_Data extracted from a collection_
◆ ◆ ◆ ◆ ◆ ◆ ◆

20. Biotin transport via ABC system
   ATP [cytosol] + Biotin [extracellular space] + H2O [cytosol] => ADP [cytosol] + Biotin [cytosol] + H+ [cytosol] + phosphate [cytosol]
   Genes: ERR2221171.contigs.RAST.CDS.1164 or ERR2221171.contigs.RAST.CDS.3815

21. Butyrate Transport via Proton Symport, Reversible
   Butyrate [extracellular space] + H+ [extracellular space] <=> Butyrate [cytosol] + H+ [cytosol]

22. Calcium transport via proton antiport, irreversible
   calcium(2+) [extracellular space] + H+ [cytosol] => calcium(2+) [cytosol] + H+ [extracellular space]

23. Cob(1)alamin transport via ABC system, EC 3.6.3.33
   ATP [cytosol] + Cob(I)alamin [extracellular space] + H2O [cytosol] => ADP [cytosol] + Cob(I)alamin [cytosol] + H+ [cytosol] + phosphate [cytosol]
   Genes: ERR2221171.contigs.RAST.CDS.954 and unknown gene and ERR2221171.contigs.RAST.CDS.955 and ERR2221171.contigs.RAST.CDS.953

24. Cob(II)alamin transport via ABC system
   ATP [cytosol] + Cob(II)alamin [extracellular space] + H2O [cytosol] => ADP [cytosol] + Cob(II)alamin [cytosol] + H+ [cytosol] + phosphate [cytosol]
   Genes: ERR2221171.contigs.RAST.CDS.954 and ERR2221171.contigs.RAST.CDS.953 and ERR2221171.contigs.RAST.CDS.955

25. cadmium transport out via ABC system, EC 3.6.3.3, 3.6.3.46
   ATP [cytosol] + Cadmium [cytosol] + H2O [cytosol] => ADP [cytosol] + Cadmium [extracellular space] + H+ [cytosol] + phosphate [cytosol]
   Genes: ERR2221171.contigs.RAST.CDS.2414 or ERR2221171.contigs.RAST.CDS.184 or ERR2221171.contigs.RAST.CDS.2457 or ERR2221171.contigs.RAST.CDS.2630 or ERR2221171.contigs.RAST.CDS.2632 or ERR2221171.contigs.RAST.CDS.60

26. Cellobiose transport via ATP transporter
   ATP [cytosol] + cellobiose [extracellular space] + H2O [cytosol] => ADP [cytosol] + cellobiose [cytosol] + H+ [cytosol] + phosphate [cytosol]

27. L-cysteinylglycine transport via ABC system
   ATP [cytosol] + L-cysteinylglycine [extracellular space] + H2O [cytosol] => ADP [cytosol] + L-cysteinylglycine [cytosol] + H+ [cytosol] + phosphate [cytosol]
   Genes: (ERR2221171.contigs.RAST.CDS.1289 or ERR2221171.contigs.RAST.CDS.943 or ERR2221171.contigs.RAST.CDS.3342) or (ERR2221171.contigs.RAST.CDS.1287 or ERR2221171.contigs.RAST.CDS.941) or (ERR2221171.contigs.RAST.CDS.3341 or ERR2221171.contigs.RAST.CDS.942 or ERR2221171.contigs.RAST.CDS.1290) or (ERR2221171.contigs.RAST.CDS.3337 or ERR2221171.contigs.RAST.CDS.938 or ERR2221171.contigs.RAST.CDS.1291 or ERR2221171.contigs.RAST.CDS.821)

28. CO2 Transporter via Diffusion
   CO2 [extracellular space] <=> CO2 [cytosol]

29. cobalt transport in/out via permease (no H+)
   Co2+ [cytosol] <=> Co2+ [extracellular space]
   Genes: ERR2221171.contigs.RAST.CDS.1708 or ERR2221171.contigs.RAST.CDS.584

30. L-cysteine reversible transport via proton symport
   L-cysteine [extracellular space] + H+ [extracellular space] <=> L-cysteine [cytosol] + H+ [cytosol]

31. D-Alanine Transport via Proton Symport
   D-alanine [extracellular space] + H+ [extracellular space] <=> D-alanine [cytosol] + H+ [cytosol]
   Genes: ERR2221171.contigs.RAST.CDS.946

32. M-diaminopimelic acid ABC transport
   meso-2,6-Diaminoheptanedioate [extracellular space] + ATP [cytosol] + H2O [cytosol] => meso-2,6-Diaminoheptanedioate [cytosol] + ADP [cytosol] + H+ [cytosol] + phosphate [cytosol]

33. Dextrin uptake via ABC transporter
   ATP [cytosol] + Dextrin [extracellular space] + H2O [cytosol] => ADP [cytosol] + Dextrin [cytosol] + H+ [cytosol] + phosphate [cytosol]

34. Deoxyribose transport via ABC system
   ATP [cytosol] + 2-deoxy-D-ribose [extracellular space] + H2O [cytosol] => ADP [cytosol] + 2-deoxy-D-ribose [cytosol] + H+ [cytosol] + phosphate [cytosol]
   Genes: unknown genes and ERR2221171.contigs.RAST.CDS.1435 and unknown gene

35. D-Lactate Transport via Proton Symport
   H+ [extracellular space] + D-lactate [extracellular space] <=> H+ [cytosol] + D-lactate [cytosol]

36. ethanol reversible transport via proton symport
   Ethanol [extracellular space] + H+ [extracellular space] <=> Ethanol [cytosol] + H+ [cytosol]

37. iron (II) transport via ABC system
   ATP [cytosol] + Fe2+ [extracellular space] + H2O [cytosol] => ADP [cytosol] + Fe2+ [cytosol] + H+ [cytosol] + phosphate [cytosol]
   Genes: ERR2221171.contigs.RAST.CDS.1924 or ERR2221171.contigs.RAST.CDS.161

38. iron (III) transport via ABC system, EC 3.6.3.30
   ATP [cytosol] + Fe3+ [extracellular space] + H2O [cytosol] => ADP [cytosol] + Fe3+ [cytosol] + H+ [cytosol] + phosphate [cytosol]

39. Folate Transport via Proton Symport
   Folate [extracellular space] + H+ [extracellular space] <=> Folate [cytosol] + H+ [cytosol]

40. formate transport via diffusion
   Formate [extracellular space] <=> Formate [cytosol]

41. D-fructose transport via PEP:Pyr PTS
   D-Fructose [extracellular space] + Phosphoenolpyruvate [cytosol] => D-Fructose 1-phosphate [cytosol] + Pyruvate [cytosol]
   Genes: ERR2221171.contigs.RAST.CDS.3705 and unknown gene and ERR2221171.contigs.RAST.CDS.3705 and (ERR2221171.contigs.RAST.CDS.3707 or ERR2221171.contigs.RAST.CDS.1913) and ERR2221171.contigs.RAST.CDS.3705

42. Transport of D-Fructose via Uniport
   D-Fructose [extracellular space] <=> D-Fructose [cytosol]

43. fumarate reversible transport via symport
   Fumarate [extracellular space] + H+ [extracellular space] <=> Fumarate [cytosol] + H+ [cytosol]
   Genes: ERR2221171.contigs.RAST.CDS.2403 or ERR2221171.contigs.RAST.CDS.2397

44. Galactitol transport via PEP:Pyr PTS
   galactitol [extracellular space] + Phosphoenolpyruvate [cytosol] => Galactitol 1-phosphate [cytosol] + Pyruvate [cytosol]
   Genes: (ERR2221171.contigs.RAST.CDS.3707 or ERR2221171.contigs.RAST.CDS.1913) and unknown genes

45. galacturonate transport in via proton symport
   D-Galacturonate [cytosol] + H+ [cytosol] <=> D-Galacturonate [extracellular space] + H+ [extracellular space]

46. D-galactose transport via ABC system, EC 3.6.3.17
   ATP [cytosol] + D-Galactose [extracellular space] + H2O [cytosol] => ADP [cytosol] + D-Galactose [cytosol] + H+ [cytosol] + phosphate [cytosol]
   Genes: ERR2221171.contigs.RAST.CDS.1436 and unknown gene and (ERR2221171.contigs.RAST.CDS.1430 or ERR2221171.contigs.RAST.CDS.1437)

47. D-glucosamine transport via PEP:Pyr PTS
   D-Glucosamine [extracellular space] + Phosphoenolpyruvate [cytosol] => D-Glucosamine 6-phosphate [cytosol] + Pyruvate [cytosol]
   Genes: unknown gene and (ERR2221171.contigs.RAST.CDS.3707 or ERR2221171.contigs.RAST.CDS.1913)

48. glucosamine transport (proton symport)
   D-Glucosamine [extracellular space] + H+ [extracellular space] <=> D-Glucosamine [cytosol] + H+ [cytosol]

49. glucuronate transport in via proton symport
   D-glucuronate [extracellular space] + H+ [extracellular space] <=> D-glucuronate [cytosol] + H+ [cytosol]

50. D-glucose transport via ABC system, EC 3.6.3.17
   ATP [cytosol] + D-glucose [extracellular space] + H2O [cytosol] => ADP [cytosol] + D-glucose [cytosol] + H+ [cytosol] + phosphate [cytosol]
   Genes: ((ERR2221171.contigs.RAST.CDS.1161 or ERR2221171.contigs.RAST.CDS.1983 or ERR2221171.contigs.RAST.CDS.923 or ERR2221171.contigs.RAST.CDS.2183 or ERR2221171.contigs.RAST.CDS.1546) and (ERR2221171.contigs.RAST.CDS.1160 or ERR2221171.contigs.RAST.CDS.924 or ERR2221171.contigs.RAST.CDS.1545) and (ERR2221171.contigs.RAST.CDS.925 or ERR2221171.contigs.RAST.CDS.2182 or ERR2221171.contigs.RAST.CDS.1544 or ERR2221171.contigs.RAST.CDS.2007 or ERR2221171.contigs.RAST.CDS.1159 or ERR2221171.contigs.RAST.CDS.155)) or ERR2221171.contigs.RAST.CDS.508

51. D-glucose transport via PEP:Pyr PTS
   D-glucose [extracellular space] + Phosphoenolpyruvate [cytosol] => D-Glucose 6-phosphate [cytosol] + Pyruvate [cytosol]
   Genes: (ERR2221171.contigs.RAST.CDS.1913 or ERR2221171.contigs.RAST.CDS.3707) and unknown genes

◆ ◆ ◆ ◆ ◆ ◆ ◆

_What the exercise asks_
Output the lines of the records above exactly as they appear, from the line containing "Genes: ERR2221171.contigs.RAST.CDS.954 and unknown" through the line containing "ATP [cytosol] + L-cysteinylglycine".

_Reply_
   Genes: ERR2221171.contigs.RAST.CDS.954 and unknown gene and ERR2221171.contigs.RAST.CDS.955 and ERR2221171.contigs.RAST.CDS.953

24. Cob(II)alamin transport via ABC system
   ATP [cytosol] + Cob(II)alamin [extracellular space] + H2O [cytosol] => ADP [cytosol] + Cob(II)alamin [cytosol] + H+ [cytosol] + phosphate [cytosol]
   Genes: ERR2221171.contigs.RAST.CDS.954 and ERR2221171.contigs.RAST.CDS.953 and ERR2221171.contigs.RAST.CDS.955

25. cadmium transport out via ABC system, EC 3.6.3.3, 3.6.3.46
   ATP [cytosol] + Cadmium [cytosol] + H2O [cytosol] => ADP [cytosol] + Cadmium [extracellular space] + H+ [cytosol] + phosphate [cytosol]
   Genes: ERR2221171.contigs.RAST.CDS.2414 or ERR2221171.contigs.RAST.CDS.184 or ERR2221171.contigs.RAST.CDS.2457 or ERR2221171.contigs.RAST.CDS.2630 or ERR2221171.contigs.RAST.CDS.2632 or ERR2221171.contigs.RAST.CDS.60

26. Cellobiose transport via ATP transporter
   ATP [cytosol] + cellobiose [extracellular space] + H2O [cytosol] => ADP [cytosol] + cellobiose [cytosol] + H+ [cytosol] + phosphate [cytosol]

27. L-cysteinylglycine transport via ABC system
   ATP [cytosol] + L-cysteinylglycine [extracellular space] + H2O [cytosol] => ADP [cytosol] + L-cysteinylglycine [cytosol] + H+ [cytosol] + phosphate [cytosol]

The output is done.